Linear tracking turntables, whatever happened?


Curious as to the demise and downfall of the seemingly short lived linear tracking TT.
Just from a geometry point of view I would have thought a linear arm should be superior to one with a fixed pivot that sweeps through an arc.
Obviously there is much more to it than that, sort of the reason for this thread.
I am genuinely interested in trying one out for myself as well.
128x128uberwaltz
Not necessary to constantly fiddle, with the Trans-Fi at least. However, most fiddles bring a reward, so the temptation is there. Also, with the Trans-Fi adjustments are stable, rather more stable than most conventional arms I have used.

@harold-not-the-barrel 

Good questions. Yes, I support the manifold with an arm bolted to an aluminum column, bolted to the plinth. Actually, I designed my TT to accept this mod, and so the air thrust bushing supporting the platter sits on a panzerholz plinth which is fixed to big blocks of steel. The aluminum column is bolted to one of these steel blocks. The Trans-Fi is bolted to the panzerholz plinth through another aluminum column.

The manifold is slightly extended with a machined aluminum piece which is epoxied into the vee of the manifold. This machined piece has a protruding shelf which accepts a #0-80 screw, which touches the new supporting arm. A 1/16 turn of this screw adjusts height by about 20 microns, acting over a distance of about 30cm (screw to manifold pivot), corresponding to an angle of 0.00007 radians, or about 15 seconds of arc. In practice, I use only about half of this resolution, so adjustments are +/- 30 seconds of arc, which is sufficient. The settings are stable.

I haven't found it necessary to damp the Trans-Fi's base - I think that the air cushion covers that. But I haven't tried it, so I don't really know.

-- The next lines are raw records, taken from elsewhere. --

One subsystem of EMBL GEMs Chromobacterium amazonense DSM 26508, a genome-scale metabolic model of Chromobacterium amazonense DSM 26508: 3 reactions and 2 genes.
The model file names no subsystems; reactions are grouped by the subsystem or pathway that their identifiers have in BiGG, VMH, KEGG or MetaCyc.

- H+ [periplasm] + 3 Hydroxyphenylacetic acid [periplasm] => H+ [cytosol] + 3 Hydroxyphenylacetic acid [cytosol]. HPA permease, encoded by WP_043629116.1.
- H+ + NADH + O2 + 3 Hydroxyphenylacetic acid => H2O + NAD+ + 3-4-Dihydroxyphenylacetate in the cytosol. HPA monooxygenase (EC 1.14.14.9), no gene assigned.
- Phenylacetic acid [extracellular space] <=> Phenylacetic acid [periplasm]. Phenylacetic acid transport via outer membrane porin, encoded by WP_071109070.1.

Subsystem: Aromatic Acid Breakdown
Name of this pathway: T cell receptor signaling pathway - Otolemur garnettii (small-eared galago)
KEGG pathway oga04660
Class: Organismal Systems > Immune system
MapMan bin: Enzyme classification > EC_1 oxidoreductases > EC_1.18 oxidoreductase acting on iron-sulfur protein as donor
Species: Solanum tuberosum
Database: MapMan bin assignment (PLAZA 5.0)
Identifier: 50.1.17
Parent terms: is a Enzyme classification > EC_1 oxidoreductases

Genes assigned to this bin (2):
- LOC102579187 (ferredoxin--NADP reductase, root-type isozyme, chloroplastic)
- LOC102579393 (ferredoxin--NADP reductase, root-type isozyme, chloroplastic-like)
A KEGG organism pathway
Organism: Desulfurobacterium thermolithotrophum (Prokaryotes > Bacteria > Aquificota > Desulfurobacterium)
Only part of this genome's gene assignments is listed here.

## Reactions
  Phenol => 4-Hydroxybenzoate. 4-Hydroxybenzoate <=> Phenol + CO2 (R01238, EC 4.1.1.61). Catalysed by flavin prenyltransferase: Dester_0317.

The pathway described above: Aminobenzoate degradation - Desulfurobacterium thermolithotrophum
KEGG pathway dte00627
Class: Metabolism > Xenobiotics biodegradation and metabolism
# Integrated stress response (ISR) signaling pathway - Asticcacaulis sp. ZE23SCel15
KEGG pathway asti04156
Organism: Asticcacaulis sp. ZE23SCel15 (Prokaryotes > Bacteria > Alphaproteobacteria > Asticcacaulis)
Class: Cellular Processes > Cell growth and death

[Genes]
- Q1W73_01295: tRNA-Met [K14230]
- Q1W73_07255: tRNA-Met [K14230]
- Q1W73_10610: tRNA-Ile [K14230]
- Q1W73_15090: tRNA-Met [K14230]
- dnaK (Q1W73_05710): molecular chaperone DnaK [K04043]
- groL (Q1W73_07230): chaperonin GroEL [K04077; EC 5.6.1.7]
Pentose phosphate pathway in Prevotella buccalis DNF00985
Subsystem of AGORA2 Prevotella buccalis DNF00985, a genome-scale metabolic model of Prevotella buccalis DNF00985, version 2.01. It holds 12 reactions and 9 genes.
Reactions are grouped by the subsystem they have in other AGORA2 strains.

1. Deoxyribokinase, EC 2.7.1.15
   ATP + 2-deoxy-D-ribose → 2-deoxy-D-ribose 5-phosphate(2-) + ADP + proton  (cytoplasm)
   Genes: HMPREF2140_RS03325

2. 2-Deoxy-D-ribose-5-phosphate acetaldehyde-lyase, EC 4.1.2.4
   2-deoxy-D-ribose 5-phosphate(2-) ⇌ Acetaldehyde + Glyceraldehyde 3-phosphate  (cytoplasm)
   Genes: HMPREF2140_RS09720

3. 2-dehydro-3-deoxy-D-gluconate-6-phosphate, EC 4.1.2.14
   2-Dehydro-3-deoxy-D-gluconate 6-phosphate ⇌ Glyceraldehyde 3-phosphate + Pyruvate  (cytoplasm)
   Genes: HMPREF2140_RS08060 and HMPREF2140_RS08060

4. Transaldolase, EC 2.2.1.2
   Glyceraldehyde 3-phosphate + Sedoheptulose 7-phosphate ⇌ D-Erythrose 4-phosphate + D-Fructose 6-phosphate  (cytoplasm)

5. Sedoheptulose 1,7-bisphosphate D-glyceraldehyde-3-phosphate-lyase, EC 4.1.2.13
   Sedoheptulose 1,7-bisphosphate ⇌ Dihydroxyacetone phosphate + D-Erythrose 4-phosphate  (cytoplasm)
   Genes: HMPREF2140_RS02055

6. Transketolase, EC 2.2.1.1
   D-Erythrose 4-phosphate + D-xylulose 5-phosphate(2-) ⇌ D-Fructose 6-phosphate + Glyceraldehyde 3-phosphate  (cytoplasm)
   Genes: HMPREF2140_RS09690

7. Transketolase, EC 2.2.1.1
   alpha-D-Ribose 5-phosphate + D-xylulose 5-phosphate(2-) ⇌ Glyceraldehyde 3-phosphate + Sedoheptulose 7-phosphate  (cytoplasm)
   Genes: HMPREF2140_RS09690

8. ATPSedoheptulose 7-phosphate 1-phosphotransferase, EC 2.7.1.11
   ATP + Sedoheptulose 7-phosphate → ADP + proton + Sedoheptulose 1,7-bisphosphate  (cytoplasm)
   Genes: HMPREF2140_RS01665

9. Ribokinase, EC 2.7.1.15
   ATP + D-ribose → ADP + proton + alpha-D-Ribose 5-phosphate  (cytoplasm)
   Genes: HMPREF2140_RS03325

10. Phosphoribosylpyrophosphate Synthetase, EC 2.7.6.1
   ATP + alpha-D-Ribose 5-phosphate ⇌ AMP + proton + 5-Phospho-alpha-D-ribose 1-diphosphate  (cytoplasm)
   Genes: HMPREF2140_RS04665

11. Ribose-5-Phosphate Isomerase, EC 5.3.1.6
   alpha-D-Ribose 5-phosphate ⇌ D-ribulose 5-phosphate(2-)  (cytoplasm)
   Genes: HMPREF2140_RS09685

12. Ribulose 5-Phosphate 3-Epimerase, EC 5.1.3.1
   D-ribulose 5-phosphate(2-) ⇌ D-xylulose 5-phosphate(2-)  (cytoplasm)
   Genes: HMPREF2140_RS01205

Nice talking with you, Harold. All the best!
@clearthink- Have you owned, possessed and used a linear tracking arm for any length, duration or period of time? I'm curious, wondering and eager to know whether your view, opinion and position on these arms is based on experience, involvement and actuality, since my ownership, use and experience has not really required, mandated or necessitated ongoing adjustments, alterations or calibrations. 
Thank you, regards and salutations, 


Since restoring the Beogram 4002's I use, I've never had to fiddle with them. They just work....
Here in Seattle our marquee high end dealer is Definitive Audio. Their founding location on Roosevelt has the flagship clearaudio turntable, linear tracking arm, and cartridge, feeding a host of similarly ultra-high end components terminating in a pair of Wilsons, sorry I forget the model. I just can't get my brain worked up that hard for stuff that doesn't sound good. And this was the worst most expensive (well over $600k and no that is not a misprint, well over a half a Doctor Evil voice MILLION dollars) pile of audio assault I've ever heard. 

Sorry, but I was only able to remember the other gear long enough to do a web search and come up with the $600k. Because I knew it had to be a phenomenal waste of money. But just how pornographically obscene I could hardly believe even after adding it all up. 

But wait! Sorry! Almost forgot! That doesn't include speaker cables, interconnects, power cords, or power line conditioner! Actually it was probably a cool MILLION dollars worth of audiophool bling.

Linear tracking is one of those things people can think of, that seems like it should be better, just look at all the fancy engineering. Only its not. For proof look no further than the nearby current thread where everyone so far is chiming in saying the same thing, tracking distortion from cartridge alignment just don't matter. Which just happens to be the be-all reason for linear tracking arms. 

A fool and his money.... will find their way to Definitive.... and linear tracking tone arms.

They may not have died and disappeared. But they should have.

Many propositions which do not prove the conclusion. The only relevant proposition is the existence of another thread, which proves little, and certainly not your conclusion. It's called a non-sequitur, Mr. Miller.